Непараметрическая идентификация элементов системы терморегулирования

Abstract

The thermal control system “Heater-Fan-Room” is represented by three different-type interconnected simpler subsystems. In this paper, a “black-box” whose structure is not specified is used as a mathematical model of the system and subsystems due to complexity of physical processes proceeding in these subsystems. For stationary linear systems, the connection between an input and an output of the “black-box” is defined by the Volterra integral equation of the first kind with an undetermined difference kernel also known as impulse response in the automatic control theory. In such a case, it is necessary to evaluate an unknown impulse response to use the “black-box” model and formulate all subsystems and the system as a whole. This condition complicates significantly the solution search of non-parametric identification problems in the system because an output of one subsystem is an input of another subsystem, so active identification schemes are unappropriated. Formally, an impulse response evaluation is a solution of the integral equation of the first kind for its kernel by registered noise-contaminated discrete input and output values.
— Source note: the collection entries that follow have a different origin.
AGORA2 Escherichia coli EC1863: Vitamin B6 metabolism
Organism: Escherichia coli EC1863
15 reactions and 21 genes.

1. Erythrose 4-phosphate dehydrogenase (E4PD), EC 1.2.1.72
   D-Erythrose 4-phosphate + H2O + NAD+ <-> 4-Phospho-D-erythronate + 2 H+ + NADH  (cytosol)
   Genes: (ECEC1863_RS15305 or ECEC1863_RS17095) or (WP_000218480.1 or ECEC1863_RS08780)

2. Erythronate 4-phosphate (4per) dehydrogenase (PERD), EC 1.1.1.290
   4-Phospho-D-erythronate + NAD+ <-> H+ + NADH + 2-Oxo-3-hydroxy-4-phosphobutanoate  (cytosol)
   Genes: 1005548.3.2746_3.peg

3. O-Phospho-4-hydroxy-L-threonine:2-oxoglutarate aminotransferase (OHPBAT), EC 2.6.1.52
   L-glutamate + 2-Oxo-3-hydroxy-4-phosphobutanoate <-> 2-Oxoglutarate + O-Phospho-4-hydroxy-L-threonine  (cytosol)
   Genes: 1005548.3.813.peg

4. 4-Hydroxy-L-threonine synthase (4HTHRS), EC 4.2.3.1
   H2O + O-Phospho-4-hydroxy-L-threonine -> 4-Hydroxy-L-threonine + phosphate  (cytosol)
   Genes: WP_000781063.1 or ECEC1863_RS01275

5. NAD-dependent threonine 4-phosphate dehydrogenase (PHTHRDH), EC 1.1.1.262
   NAD+ + O-Phospho-4-hydroxy-L-threonine <-> 2-Amino-3-oxo-4-phosphonooxybutyrate + H+ + NADH  (cytosol)
   Genes: 1005548.3.5087_6.peg

6. 4-hydroxythreonine-4-phosphate dehydrogenase (AMOPBHL), EC 1.1.1.262
   2-Amino-3-oxo-4-phosphonooxybutyrate + H+ -> 3-Amino-2-oxopropyl phosphate + CO2  (cytosol)
   Genes: ECEC1863_RS01035 or WP_000241259.1

7. pyridoxine 5-phosphate synthase (PDX5PSYN), EC 2.6.99.2
   3-Amino-2-oxopropyl phosphate + 1-deoxy-D-xylulose 5-phosphate -> 2 H2O + H+ + Pyridoxine 5-phosphate + phosphate  (cytosol)
   Genes: 1005548.3.3042.peg

8. Pyridoxine 5-Phosphate Oxidase (PDX5PO), EC 1.4.3.5
   O2 + Pyridoxine 5-phosphate -> Hydrogen peroxide + Pyridoxal 5-phosphate  (cytosol)
   Genes: 1005548.3.1834.peg

9. Pyridoxal 5-Phosphate Phosphatase (PYDXPP), EC 3.1.3.74
   H2O + Pyridoxal 5-phosphate -> phosphate + Pyridoxal  (cytosol)
   Genes: 1005548.3.614_16.peg

10. Pyridoxal Kinase (PYDXK), EC 2.7.1.35
   ATP + Pyridoxal -> ADP + H+ + Pyridoxal 5-phosphate  (cytosol)
   Genes: 1005548.3.1832_11.peg or 1005548.3.2895_11.peg

11. pyridoxine 5-phosphate oxidase (anaerboic (PDX5PO2), EC 1.4.3.5
   NAD+ + Pyridoxine 5-phosphate -> H+ + NADH + Pyridoxal 5-phosphate  (cytosol)

12. 4-(phosphonooxy)threonine:NAD oxidoreductase (POTOR)
   NAD+ + O-Phospho-4-hydroxy-L-threonine <-> 3-Amino-2-oxopropyl phosphate + CO2 + NADH  (cytosol)
   Genes: ECEC1863_RS01035 or WP_000241259.1

13. Pyridoxamine Kinase (PYDAMK), EC 2.7.1.35
   ATP + Pyridoxamine -> ADP + H+ + Pyridoxamine 5-phosphate  (cytosol)
   Genes: (ECEC1863_RS16020 or ECEC1863_RS11155) or (WP_000241671.1 or ECEC1863_RS01280)

14. Pyridoxamine 5-Phosphate Oxidase (PYAM5POr), EC 1.4.3.5
   H2O + O2 + Pyridoxamine 5-phosphate -> Hydrogen peroxide + Ammonium + Pyridoxal 5-phosphate  (cytosol)
   Genes: ECEC1863_RS16010

15. Pyridoxine Kinase (PYDXNK), EC 2.7.1.35
   ATP + Pyridoxine -> ADP + H+ + Pyridoxine 5-phosphate  (cytosol)
   Genes: (ECEC1863_RS16020 or ECEC1863_RS11155) or (ECEC1863_RS01280 or WP_000241671.1)

Genes: WP_000781063.1, ECEC1863_RS01275, ECEC1863_RS01035, WP_000241259.1, ECEC1863_RS15305, ECEC1863_RS17095, WP_000218480.1, ECEC1863_RS08780, 1005548.3.813.peg, 1005548.3.1834.peg, 1005548.3.3042.peg, 1005548.3.2746_3.peg, 1005548.3.5087_6.peg, ECEC1863_RS16010, ECEC1863_RS16020, ECEC1863_RS11155, WP_000241671.1, ECEC1863_RS01280, 1005548.3.1832_11.peg, 1005548.3.2895_11.peg, 1005548.3.614_16.peg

This problem is ill-posed because of the possible solution instability (impulse response evaluation in this case) relative to measurement noises in initial data. To find a unique stable solution regularizing algorithms are used, but the specificity of the impulse response identification experiment in the “Heater-Fan-Room” system do not allow applying computational methods of these algorithms (a system of linear equations or discrete Fourier transformation). In this paper, the authors propose two specific identification algorithms for complex technical systems. In these algorithms, impulse responses are evaluated using first derivatives of identified system signals that are stably calculated by smoothing cubic splines with an original smoothing parameter algorithm. The results of the complex “Heater-Fan-Room” system modeling and identification prove the efficiency of the algorithms proposed. Acknowledgments: The reported study was funded by RFBR, project number 20-38-90041.